Тулупов сел на стул, уронил на колени тяжелые руки, вздохнул.
— Вот те и свобода… Та-ак… Свобода грабить. Да только чего грабить станете? Наличными не только пятьсот целковых — пятьсот копеек не помню когда в руках держал.
— А вот понятые… Опишем имущество, скот и с торгов пустим. А ты как думал?
— Так-так… Дожил Силантий… Царь за недоимки описывал, и своя власть туда же шкуру драть. Слышишь, сношенька?
— Несознательный ты все же человек, Силантий… для общества, — повел было миролюбиво Ахматов, но Тулупов ощерился, обрезал:
— Иди ты знаешь куда? Два мешка муки допреж верни! Больно высоко залетел, злыдня. Для общества! Мало я давал? Да я хоть сейчас в огонь!

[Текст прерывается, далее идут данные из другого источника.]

Transcription factor: TCF20 (transcription factor 20)
Species: Homo sapiens
Database: ChEA3 tissue library, urinary
Content: genes co-expressed with the factor in samples of this tissue

Co-expressed genes (300):
ENTR1P2, MTHFD1P1, RP11-618P17.4, NUS1P1, HSPA9P1, ABCF2P1, RP4-791C19.1, BRD7P5, GAPDHP63, TOMM20P2, CTB-52I2.4, EEF1A1P17, EIF4A1P6, RPS19P1, RP5-1041C10.3, RP4-775C13.1, DHX9P1, EEF1A1P7, EEF1A1P29, EEF1A1P27, RPS4XP20, RP11-603K19.1, CTD-2061E19.1, EEF1A1P38, BTBD6P1,
VDAC1P10, RP11-555H23.1, PFN1P1, AC006539.2, CCT5P1, TUBB8, RPL29P24, RP11-286H14.4, EIF4BP7, SLC25A5P5, SBF1P1, RP11-214N15.5, PGAM1P2, PSMC1P10, RP4-764D2.1, RP11-434I12.5, EEF1A1P10, ABHD17AP4, RP11-680L20.1, AC108039.1, EIF4BP6, RP1-136J15.5, RBM8B, RP1-179P9.3, RPL5P29,
AC079305.5, RP11-567G24.1, CTB-85P21.1, VDAC1P2, PEBP1P2, RPL7P57, VTI1BP1, PTBP1P, RP11-305L7.5, BTF3L4P3, RP11-204K16.1, RP11-369G6.2, AC099535.4, RP1-146I3.1, CCT4P1, RP11-697N18.1, RP11-252I13.1, AC114755.4, LGMNP1, CHCHD3P3, ST13P18, GAPDHP65, AC017079.3, PAICSP2, C1DP2,
RP11-92C4.4, EEF1B2P2, KB-1205A7.1, RPS4XP3, CTD-2122P11.1, RPS7P11, UBBP4, RP11-343B5.1, RP11-265B8.5, DPH3P1, EIF3EP1, CCT5P2, RPSAP28, STK24P1, HSPD1P8, RP11-396C23.3, IMMTP1, RPS7P6, RPL17P20, RP11-51O6.1, RP11-359B20.1, ALDH7A1P3, HSPA8P14, RPL35P5, SNAP23P1,
SUCLG2P2, RP11-471G13.2, RP11-166J22.1, THAP12P3, RP5-934G17.6, ATP6V1E1P1, RP11-215P8.1, RP11-481K9.4, HNRNPA1P43, EEF1A1P12, RPL10L, AC068137.13, RP11-329A14.2, AHCYP7, RP11-110J1.2, SUCLA2P3, RPL24P4, EEF1A1P16, RP11-490K7.1, RP11-386M24.4, RP11-524L6.2, RP3-406A7.1, RPS17P2, MRPL2P1, RP11-389O22.4,
RP11-129H15.4, RP11-585F1.8, CTC-448F2.3, UBE2NL, GAPDHP44, RPL7AP66, GAPDHP51, RPS8P3, RP11-956A19.1, GOT2P2, RP11-467L13.4, CTD-2533K21.1, RPL17P51, RP5-1158E12.2, RP11-549B18.3, RP11-347H15.2, RPLP1P11, PSMA6P1, GRK6P1, RP11-829H16.2, HNRNPH1P2, CBX3P5, HNRNPA1P46, RP11-746M1.8, PGK1P2,
CTD-2102P23.1, TNPO1P3, NPM1P8, RPL18P13, AC010132.11, RP11-543B16.2, RP4-800M22.1, NUCKS1P1, AF131215.1, TECRP2, RP11-126D17.1, NDUFAF4P1, RP11-574F21.3, HSPA8P16, RP6-29D12.3, RP3-510O8.3, RPS15AP9, BTF3P7, VWA8P1, HMGB1P12, EIF3LP3, RPL4P3, AC026271.5, RP11-229A12.2, ATP5F1BP1,
CYCSP29, COP1P1, FTH1P2, COPS5P1, DPP3P1, RP11-313E4.1, RP11-804H8.5, RP4-803A2.1, CHCHD3P1, RP11-672L10.5, RP11-388B24.4, FTH1P5, RPS23P7, CHCHD4P4, HNRNPA3P2, TUBB4BP7, RP11-161H23.10, RP11-42O15.2, EIF5P1, PTGES3P1, RP6-218J18.2, HSPA1L, AC000077.2, XXBAC-B444P24.10, AC009502.1,
RP11-482L11.1, SLC25A5P8, EEF1GP3, DNAJC19P9, RP11-543E8.2, RP3-514P16.1, AC104076.2, AC006445.6, RPL10P1, SNX19P2, RP11-451J24.1, RP11-241J12.3, ELL2P1, RP11-147K6.2, PA2G4P1, EIF3LP2, USP8P1, RP13-75G22.1, AC013470.6, RPL7P5, RP11-344L21.1, RP3-507I15.1, TLK1P1, RPL7AP38, RPL36AP21,
RP5-837J1.1, RP11-438O11.1, RP11-32B5.1, RP11-123M21.2, VDAC1P11, AC016716.1, COX6CP16, RAB1C, RAP1BP1, RP1-182O16.1, ACTR3P3, AC111200.7, RP11-58A17.2, CTD-2538A21.1, RIOK3P1, HNRNPA1P18, EIF4A1P10, RP11-438L7.3, BNIP3P1, PNKDP1, HS6ST1P1, RP4-580O19.2, CYCSP48, RPS16P9, HMGB3P6,
RPL34P33, RPSAP31, RP11-488L18.1, HSP90B2P, TCP1P1, RP11-77P16.1, RP11-795H16.2, PIN4P1, AFG3L2P1, CYCSP42, RP5-836E8.1, CTC-756D1.1, RP11-307I14.2, RPL36AP6, RP11-109P14.8, RP11-759L5.2, POTEKP, FCF1P4, RP11-538P18.1, UBBP3, SNRPCP8, ATP5F1AP7, RPL30P14, AC091654.7, TRIM34,
AC079753.5, ARL6IP1P1, CTC-512J14.7, CTD-2643K12.1, NACA3P, RP3-406A7.3, AC092569.2, RP11-322A17.1, LETM1P2, CTC-398G3.2, C1QBPP2, TARDBPP1, EEF1DP5, WASF4P, RP11-367O10.1, GLDCP1, PAQR9, ATP5MC2P1, BRAFP1, RPL4P4, RPS4XP6, RP11-958J22.2, MTRNR2L13, RP11-241F15.9, PTMAP8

«Ты — вряд ли, а вот других — только подавай!..» — подумал Щибраев. Остальные угрюмо молчали. Тулупов, спрятав глаза под бровями, о чем-то сосредоточенно думал. Затем медленно встал, потирая ладонями колени.
— Стало быть, описывать… И когда?
— Да уж не обессудь, со светом придем, коль не одумаешься.
— Хм… Погодите ужо, авось что-ничто придумаю. Наведаюсь вот к знакомцу одному, даст бог, добуду деньжат, — заговорил Силантий другим тоном, глядя в землю.
— Батюшка! — воскликнула Арина, распахнув глаза от изумления. И в голосе и в лице ее чувствовался неподдельный ужас.
— Ничего, ничего, сношенька… — успокоил ее свекор.
Солдатов уставился на него жестким недоверчивым взглядом выпуклых глаз, Щибраев — настороженно. А Тулупов продолжал:
— Только уж и вы того… скостите малость.
— Это никак невозможно. Общество порешило. Правление. По нашему закону… — поднял Ахматов к нему темное обветренное лицо.
— По закону! — закричала Арина. — Беспортошники! Выдумали себе закон, братца-дурака втянули, муженька юродивого приманили посулами, а теперь… Да только троньте добро мое! До самого губернатора дойду!
Солдатов только присвистнул.
— Цыц! Замолчи! — прикрикнул на сноху Силантий и, подавив вздох, продолжал обиженно: — Так уж водится: отдашь палец, ан глядь — всю руку оттяпали… Эх, где наше не пропадало! Да только чужое впрок не пойдет. А мы наживем… Руки-голова есть.
Арина плакала пискляво, навзрыд. Мужики смотрели на убивающуюся молодку, и никто не понимал, что это прорвалась так в ней болезненная страсть к накопительству, страсть, захватившая дочь нищего псаломщика с той поры, как она вкусила власти и изобилия в доме кулака Тулупова. К этому чувству приплелась не менее жгучая застарелая злоба на собственную недавнюю нищенскую жизнь до замужества. Уснувшая злоба как бы приоткрыла один глаз и обдала холодным страхом грудь Арины, а затем принялась точить ровно и настойчиво. Арина не замечала успокоительных взглядов, которые бросал на нее Силантий, мол, плюнь, не печалься. «Они думают — одолели меня. Сдался я, ха-ха! Погодят… Составили заговор и поверили дураки, что обвели меня вокруг пальца. Как бы не так! Уж если и придется потратиться, то не на этих… Наследнику, которого ты мне родишь, сношенька, будет всего вдоволь».